Having the scalar system: \begin{cases} x(t+1)=ax(t)+b\eta(t)\\ y(t)=cx(t)+d\xi(t) \end{cases} where $\eta(t)=\text{WN}(0,1)$ and $\xi(t)=\text{WN}(0,1)$ are uncorrelated noises.
Why if $d=0$ and $c\neq0$, the variance of the Kalman filtering error is zero?
After the prediction step the variance of the estimate of $x(t)$ would be non-zero, assuming $b\neq0$. However, during the correction step the measurement $y(t)$ in this case allows one to perfectly reconstruct $x(t)$, since when $d=0$ it holds that $x(t)=y(t)/c$. The Kalman filter utilizes this information fully, which drives the variance of the estimate of $x(t)$ during this step to zero (for it to go up again in the prediction step, ect.).
In order to show this one can use the standard Kalman filter calculations.
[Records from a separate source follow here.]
Model Exported from COBRA Toolbox (hongzhonglu/yeast_GEM_multi_omics_analysis): Amino sugar and nucleotide sugar metabolism
Organism: Saccharomyces cerevisiae S288C
7 reactions and 8 genes.

reaction | equation | compartment | EC | gene rule | PMID
r_0272: chitin synthase | UDP-N-acetyl-alpha-D-glucosamine -> chitin + H+ + UDP | cytoplasm | - | CHS3 [YBR023C] or CHS2 [YBR038W] or CHS1 [YNL192W] | -
r_0890: phosphoglucosamine mutase | alpha-D-glucosamine 1-phosphate <-> alpha-D-glucosamine 6-phosphate | cytoplasm | - | PCM1 [YEL058W] | -
r_0465: glucosamine-6-phosphate deaminase | alpha-D-glucosamine 6-phosphate + H2O -> ammonium + D-fructose 6-phosphate | cytoplasm | - | - | -
r_0760: N-acetylglucosamine-6-phosphate synthase | acetyl-CoA + alpha-D-glucosamine 6-phosphate -> CoA + H+ + N-acetyl-D-glucosamine 6-phosphate | cytoplasm | - | GNA1 [YFL017C] | -
r_0882: phosphoacetylglucosamine mutase | N-acetyl-D-glucosamine 6-phosphate <-> N-acetyl-alpha-D-glucosamine 1-phosphate | cytoplasm | - | PCM1 [YEL058W] | -
r_4196: NADH:ferricytochrome-b5 oxidoreductase | NADH + 2 Ferricytochrome b5 <-> H+ + NAD + 2 Ferrocytochrome b5 | cytoplasm | - | CBR1 [YIL043C] or PGA3 [YML125C] | -
r_4197: NADH-cytochrome b5 reductase 1 (EC 1.6.2.2) (Microsomal cytochrome b reductase) (P35) | NADH + 2 Ferricytochrome b5 <-> H+ + NAD + 2 Ferrocytochrome b5 | cytoplasm | - | CBR1 [YIL043C] or MCR1 [YKL150W] or PGA3 [YML125C] | -

Genes: CHS3, CHS2, CHS1, GNA1, PCM1, CBR1, PGA3, MCR1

Namely, the prediction step is given by
\begin{align} \hat{x}_{k|k-1} &= F_k\,\hat{x}_{k-1|k-1} + B_k\,u_k, \\ P_{k|k-1} &= F_k\,P_{k-1|k-1}\,F_k^\top + Q_k, \end{align}
with in your case $F_k = a$, $B_k=0$ (there are no deterministic inputs in your system) and $Q_k = b^2$. Substituting this into the prediction equations and using that in your scalar case the matrices in the equations do commute yields
\begin{align} \hat{x}_{k|k-1} &= a\,\hat{x}_{k-1|k-1}, \\ P_{k|k-1} &= a^2\,P_{k-1|k-1} + b^2. \end{align}
So even if $P_{k-1|k-1} = 0$ then during the prediction phase $P_{k|k-1}$ would at least become equal to $b^2$.
Now, the correction step is given by
\begin{align} \tilde{y}_k &= y_k - H_k\,\hat{x}_{k|k-1}, \\ S_k &= H_k\,P_{k|k-1}\,H_k^\top + R_k, \\ K_k &= P_{k|k-1}\,H_k^\top S_k^{-1}, \\ \hat{x}_{k|k} &= \hat{x}_{k|k-1} + K_k\,\tilde{y}_k, \\ P_{k|k} &= (I - K_k\,H_k)\,P_{k|k-1}, \end{align}
with in your case $H_k = c$ and $R_k = d^2 = 0$. Substituting this into the correction equations and using that in your scalar case the matrices in the equations do commute yields
\begin{align} \tilde{y}_k &= y_k - c\,\hat{x}_{k|k-1}, \\ S_k &= c^2\,P_{k|k-1}, \\ K_k &= P_{k|k-1}\,\frac{c}{c^2\,P_{k|k-1}} = \frac{1}{c}, \\ \hat{x}_{k|k} &= \hat{x}_{k|k-1} + K_k\,\tilde{y}_k = \hat{x}_{k|k-1} + \frac{1}{c}\,(y_k - c\,\hat{x}_{k|k-1}) = \frac{y_k}{c}, \\ P_{k|k} &= (1 - K_k\,c)\,P_{k|k-1} = \left(1 - \frac{1}{c}\,c\right) P_{k|k-1} = 0. \end{align}
It can be noted that also in the non-scalar case it is possible to get $P_{k|k} = 0$. Namely, when $R_k = 0$ and $H_k$ is a square full rank $n$ by $n$ matrix (with $n$ the number of states in $x_k$).